How many light years is Earth away from the closest outer edge of the supermassive black hole in Sagittarius A* at the center of the Milky Way? I don't mean the distance to the center of the galaxy, but to the point in the black hole's circumference where it is closest to us.

• Aug 26 '14 at 6:28
• I've looked at that link but I didn't find this info there; could you point me specifically to where on the page that can be found? Aug 26 '14 at 8:48
• Copy the link, do not just click on it: the * is not included in the link, and it send to a wrong page. Aug 26 '14 at 9:01

As @Py-ser already said, there is the very clear information about that, although his link correctly is here.

As we can read there, the distance of this is around 25000 light years, with a precision of 1400 light years.

Normally, the size of most galaxies is around some ten thousands of light years.
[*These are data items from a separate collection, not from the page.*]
## C5 isoprenoid biosynthesis, non-mevalonate pathway (module M00096, complete in this genome)
(1) D-Glyceraldehyde 3-phosphate + Pyruvate <=> 1-Deoxy-D-xylulose 5-phosphate. Pyruvate + D-Glyceraldehyde 3-phosphate <=> 1-Deoxy-D-xylulose 5-phosphate + CO2 (R05636, EC 2.2.1.7). Catalysed by 1-deoxy-D-xylulose-5-phosphate synthase: dxs1 (MMARE11_19560).
(2) 1-Deoxy-D-xylulose 5-phosphate <=> 2-C-Methyl-D-erythritol 4-phosphate. 2-C-Methyl-D-erythritol 4-phosphate + NADP+ <=> 1-Deoxy-D-xylulose 5-phosphate + NADPH + H+ (R05688, EC 1.1.1.267). Catalysed by 1-deoxy-D-xylulose-5-phosphate reductoisomerase: dxr (MMARE11_17660).
(3) 2-C-Methyl-D-erythritol 4-phosphate <=> 4-(Cytidine 5'-diphospho)-2-C-methyl-D-erythritol. 2-C-Methyl-D-erythritol 4-phosphate + CTP <=> 4-(Cytidine 5'-diphospho)-2-C-methyl-D-erythritol + Diphosphate (R05633, EC 2.7.7.60). Catalysed by 2-C-methyl-D-erythritol 4-phosphate cytidylyltransferase: ispD (MMARE11_48970).
(4) 4-(Cytidine 5'-diphospho)-2-C-methyl-D-erythritol <=> 2-Phospho-4-(cytidine 5'-diphospho)-2-C-methyl-D-erythritol. 4-(Cytidine 5'-diphospho)-2-C-methyl-D-erythritol + ATP <=> 2-Phospho-4-(cytidine 5'-diphospho)-2-C-methyl-D-erythritol + ADP (R05634, EC 2.7.1.148). Catalysed by 4-diphosphocytidyl-2-C-methyl-D-erythritol kinase: ispE (MMARE11_42910).
(5) 2-Phospho-4-(cytidine 5'-diphospho)-2-C-methyl-D-erythritol <=> 2-C-Methyl-D-erythritol 2,4-cyclodiphosphate. 2-Phospho-4-(cytidine 5'-diphospho)-2-C-methyl-D-erythritol <=> 2-C-Methyl-D-erythritol 2,4-cyclodiphosphate + CMP (R05637, EC 4.6.1.12). Catalysed by 2-C-methyl-D-erythritol 2,4-cyclodiphosphate synthase: ispF (MMARE11_48960).
(6) 2-C-Methyl-D-erythritol 2,4-cyclodiphosphate <=> 1-Hydroxy-2-methyl-2-butenyl 4-diphosphate. 2-C-Methyl-D-erythritol 2,4-cyclodiphosphate + 2 Reduced ferredoxin <=> 1-Hydroxy-2-methyl-2-butenyl 4-diphosphate + H2O + 2 Oxidized ferredoxin (R08689, EC 1.17.7.1). Catalysed by (E)-4-hydroxy-3-methylbut-2-enyl-diphosphate synthase: ispG (MMARE11_17680). Alternatively: 1-Hydroxy-2-methyl-2-butenyl 4-diphosphate + H2O + Oxidized flavodoxin <=> 2-C-Methyl-D-erythritol 2,4-cyclodiphosphate + Reduced flavodoxin (R10859, EC 1.17.7.3). Catalysed by (E)-4-hydroxy-3-methylbut-2-enyl-diphosphate synthase: ispG.
(7) 1-Hydroxy-2-methyl-2-butenyl 4-diphosphate <=> Isopentenyl diphosphate. 1-Hydroxy-2-methyl-2-butenyl 4-diphosphate + 2 Reduced ferredoxin + 2 H+ <=> Isopentenyl diphosphate + 2 Oxidized ferredoxin + H2O (R05884, EC 1.17.7.4). Catalysed by 4-hydroxy-3-methylbut-2-en-1-yl diphosphate reductase: ispH (MMARE11_41750).
(8) Isopentenyl diphosphate <=> Dimethylallyl diphosphate (R01123, EC 5.3.3.2). Catalysed by isopentenyl-diphosphate Delta-isomerase: idi (MMARE11_31180), idi2 (MMARE11_46420).

## Siroheme biosynthesis, glutamyl-tRNA => siroheme (module M00846, complete in this genome)
(1) L-Glutamyl-tRNA(Glu) <=> (S)-4-Amino-5-oxopentanoate. L-Glutamyl-tRNA(Glu) + NADPH + H+ <=> (S)-4-Amino-5-oxopentanoate + tRNA(Glu) + NADP+ (R04109, EC 1.2.1.70). Catalysed by glutamyl-tRNA reductase: hemA (MMARE11_07920).
(2) (S)-4-Amino-5-oxopentanoate <=> 5-Aminolevulinate. 5-Aminolevulinate <=> (S)-4-Amino-5-oxopentanoate (R02272, EC 5.4.3.8). Catalysed by glutamate-1-semialdehyde 2,1-aminomutase: hemL (MMARE11_08200).
(3) 5-Aminolevulinate <=> Porphobilinogen. 2 5-Aminolevulinate <=> Porphobilinogen + 2 H2O (R00036, EC 4.2.1.24). Catalysed by porphobilinogen synthase: hemB (MMARE11_07950).
(4) Porphobilinogen <=> Hydroxymethylbilane. 4 Porphobilinogen + H2O <=> Hydroxymethylbilane + 4 Ammonia (R00084, EC 2.5.1.61). Catalysed by hydroxymethylbilane synthase: hemC (MMARE11_07930).
(5) Hydroxymethylbilane <=> Uroporphyrinogen III. Hydroxymethylbilane <=> Uroporphyrinogen III + H2O (R03165, EC 4.2.1.75). Catalysed by uroporphyrinogen-III synthase: MMARE11_04770; uroporphyrinogen III methyltransferase / synthase: hemD (MMARE11_07940).
(6) Uroporphyrinogen III <=> Precorrin 2. 2 S-Adenosyl-L-methionine + Uroporphyrinogen III <=> 2 S-Adenosyl-L-homocysteine + Precorrin 2 (R03194, EC 2.1.1.107). Catalysed by uroporphyrin-III C-methyltransferase / precorrin-2 dehydrogenase / sirohydrochlorin ferrochelatase: cysG (MMARE11_18140); uroporphyrinogen III methyltransferase / synthase: hemD.
(7) Precorrin 2 <=> Sirohydrochlorin. Precorrin 2 + NAD+ <=> Sirohydrochlorin + NADH + H+ (R03947, EC 1.3.1.76). Catalysed by uroporphyrin-III C-methyltransferase / precorrin-2 dehydrogenase / sirohydrochlorin ferrochelatase: cysG.
(8) Sirohydrochlorin <=> Siroheme. Siroheme + 2 H+ <=> Fe2+ + Sirohydrochlorin (R02864, EC 4.99.1.4). Catalysed by uroporphyrin-III C-methyltransferase / precorrin-2 dehydrogenase / sirohydrochlorin ferrochelatase: cysG.

## C5 isoprenoid biosynthesis, mevalonate pathway (module M00095, complete in this genome)
(1) Acetyl-CoA <=> Acetoacetyl-CoA. 2 Acetyl-CoA <=> CoA + Acetoacetyl-CoA (R00238, EC 2.3.1.16, 2.3.1.9). Catalysed by acetyl-CoA C-acetyltransferase: fadA2 (MMARE11_04610), MMARE11_26670, MMARE11_38390, fadA4 (MMARE11_38840), fadA3 (MMARE11_42130), MMARE11_43600, MMARE11_44370, fadA (MMARE11_45030), MMARE11_46180, ltp3 (MMARE11_48180), fadA5 (MMARE11_48430), fadA6_1 (MMARE11_48600); acetyl-CoA acyltransferase: fadA5 (MMARE11_48430), fadA6_1 (MMARE11_48600), ltp1_1 (MMARE11_01290), fadA6_4 (MMARE11_12830), ltp1 (MMARE11_18460), fadA6_3 (MMARE11_41320), fadA6_2 (MMARE11_45680).
(2) Acetoacetyl-CoA + Acetyl-CoA <=> (S)-3-Hydroxy-3-methylglutaryl-CoA. (S)-3-Hydroxy-3-methylglutaryl-CoA + CoA <=> Acetyl-CoA + H2O + Acetoacetyl-CoA (R01978, EC 2.3.3.10). Catalysed by hydroxymethylglutaryl-CoA synthase: pksG (MMARE11_31130).
(3) (S)-3-Hydroxy-3-methylglutaryl-CoA <=> (R)-Mevalonate. (R)-Mevalonate + CoA + 2 NADP+ <=> (S)-3-Hydroxy-3-methylglutaryl-CoA + 2 NADPH + 2 H+ (R02082, EC 1.1.1.34). Catalysed by hydroxymethylglutaryl-CoA reductase (NADPH): MMARE11_31140.
(4) (R)-Mevalonate <=> (R)-5-Phosphomevalonate. ATP + (R)-Mevalonate <=> ADP + (R)-5-Phosphomevalonate (R02245, EC 2.7.1.36). Catalysed by mevalonate kinase: erg12 (MMARE11_31170).
(5) (R)-5-Phosphomevalonate <=> (R)-5-Diphosphomevalonate. ATP + (R)-5-Phosphomevalonate <=> ADP + (R)-5-Diphosphomevalonate (R03245, EC 2.7.4.2). Catalysed by phosphomevalonate kinase: MMARE11_31150.
(6) (R)-5-Diphosphomevalonate <=> Isopentenyl diphosphate. ATP + (R)-5-Diphosphomevalonate <=> ADP + Orthophosphate + Isopentenyl diphosphate + CO2 (R01121, EC 4.1.1.33). Catalysed by diphosphomevalonate decarboxylase: MMARE11_31160.
(7) Isopentenyl diphosphate <=> Dimethylallyl diphosphate. Reaction R01123 (idi, idi2), as in step 8 of module M00096.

Compared to the black holes, their size (the diameter of their event horizon) is some kilometers (stellar black holes) or some astronomical units (some millions - hundred millions of kilometers).

Even the size of the event horizon of the greatest known black hole is around the size of the solar system, which is around some thousandth of light years.

You don't need to ask, "how far we are from the nearest edge of Sagittarius A*", you can simply ask "how far we are from Sagittarius A".

• +1 but according to en.wikipedia.org/wiki/TON_618 the Schwarzschild radius (even horizon radius) of the most massive black holes is not about thousands of light years but about 1300 AU, which is just about one light week.